(Items from a data source)

>>>>>

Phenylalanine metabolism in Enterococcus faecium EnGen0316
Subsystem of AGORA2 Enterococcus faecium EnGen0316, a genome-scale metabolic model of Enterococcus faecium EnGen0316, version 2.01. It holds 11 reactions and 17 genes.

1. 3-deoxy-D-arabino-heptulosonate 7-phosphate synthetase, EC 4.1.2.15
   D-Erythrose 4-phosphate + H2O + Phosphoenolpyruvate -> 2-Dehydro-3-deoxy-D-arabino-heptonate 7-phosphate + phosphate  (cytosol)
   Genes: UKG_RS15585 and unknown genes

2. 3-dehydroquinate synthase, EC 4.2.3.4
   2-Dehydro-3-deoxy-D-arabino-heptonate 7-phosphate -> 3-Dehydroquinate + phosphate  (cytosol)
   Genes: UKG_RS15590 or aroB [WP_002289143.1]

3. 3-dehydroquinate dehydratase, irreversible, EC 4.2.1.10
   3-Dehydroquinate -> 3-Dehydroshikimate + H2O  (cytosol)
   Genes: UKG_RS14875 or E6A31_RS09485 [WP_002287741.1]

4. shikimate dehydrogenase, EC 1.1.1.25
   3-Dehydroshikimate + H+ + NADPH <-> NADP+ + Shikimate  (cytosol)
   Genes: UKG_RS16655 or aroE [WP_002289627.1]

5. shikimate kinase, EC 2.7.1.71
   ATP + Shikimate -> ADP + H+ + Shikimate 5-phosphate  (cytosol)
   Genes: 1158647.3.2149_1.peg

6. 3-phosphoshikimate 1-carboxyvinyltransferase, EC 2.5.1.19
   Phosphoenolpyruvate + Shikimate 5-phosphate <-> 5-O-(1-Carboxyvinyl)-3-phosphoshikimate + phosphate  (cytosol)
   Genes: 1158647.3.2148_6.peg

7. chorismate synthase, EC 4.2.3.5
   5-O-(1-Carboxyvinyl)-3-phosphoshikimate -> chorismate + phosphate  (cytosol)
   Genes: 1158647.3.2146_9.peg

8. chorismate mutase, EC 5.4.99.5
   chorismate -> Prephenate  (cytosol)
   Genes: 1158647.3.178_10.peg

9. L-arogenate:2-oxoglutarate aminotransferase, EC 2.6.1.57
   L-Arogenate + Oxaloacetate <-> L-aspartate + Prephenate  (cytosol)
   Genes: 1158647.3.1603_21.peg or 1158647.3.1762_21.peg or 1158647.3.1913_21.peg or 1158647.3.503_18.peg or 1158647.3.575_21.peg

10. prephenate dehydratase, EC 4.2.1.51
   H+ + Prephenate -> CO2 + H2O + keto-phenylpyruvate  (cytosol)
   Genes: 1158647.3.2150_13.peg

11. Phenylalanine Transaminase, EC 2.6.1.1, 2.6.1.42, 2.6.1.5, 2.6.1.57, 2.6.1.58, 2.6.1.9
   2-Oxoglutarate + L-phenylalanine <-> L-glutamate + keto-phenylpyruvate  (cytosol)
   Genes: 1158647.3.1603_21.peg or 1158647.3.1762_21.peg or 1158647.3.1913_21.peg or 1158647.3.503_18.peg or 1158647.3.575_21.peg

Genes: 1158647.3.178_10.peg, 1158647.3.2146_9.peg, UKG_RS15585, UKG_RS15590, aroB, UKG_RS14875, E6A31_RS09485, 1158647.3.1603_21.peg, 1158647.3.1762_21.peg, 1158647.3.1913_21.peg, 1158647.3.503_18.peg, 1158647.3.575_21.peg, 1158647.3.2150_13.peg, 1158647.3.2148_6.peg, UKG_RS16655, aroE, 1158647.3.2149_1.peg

<<<<<

Aim of the exercise - Identify the lines of the entries containing the string "arabino". Copy each such line.

Result -
1. 3-deoxy-D-arabino-heptulosonate 7-phosphate synthetase, EC 4.1.2.15
   D-Erythrose 4-phosphate + H2O + Phosphoenolpyruvate -> 2-Dehydro-3-deoxy-D-arabino-heptonate 7-phosphate + phosphate  (cytosol)
   2-Dehydro-3-deoxy-D-arabino-heptonate 7-phosphate -> 3-Dehydroquinate + phosphate  (cytosol)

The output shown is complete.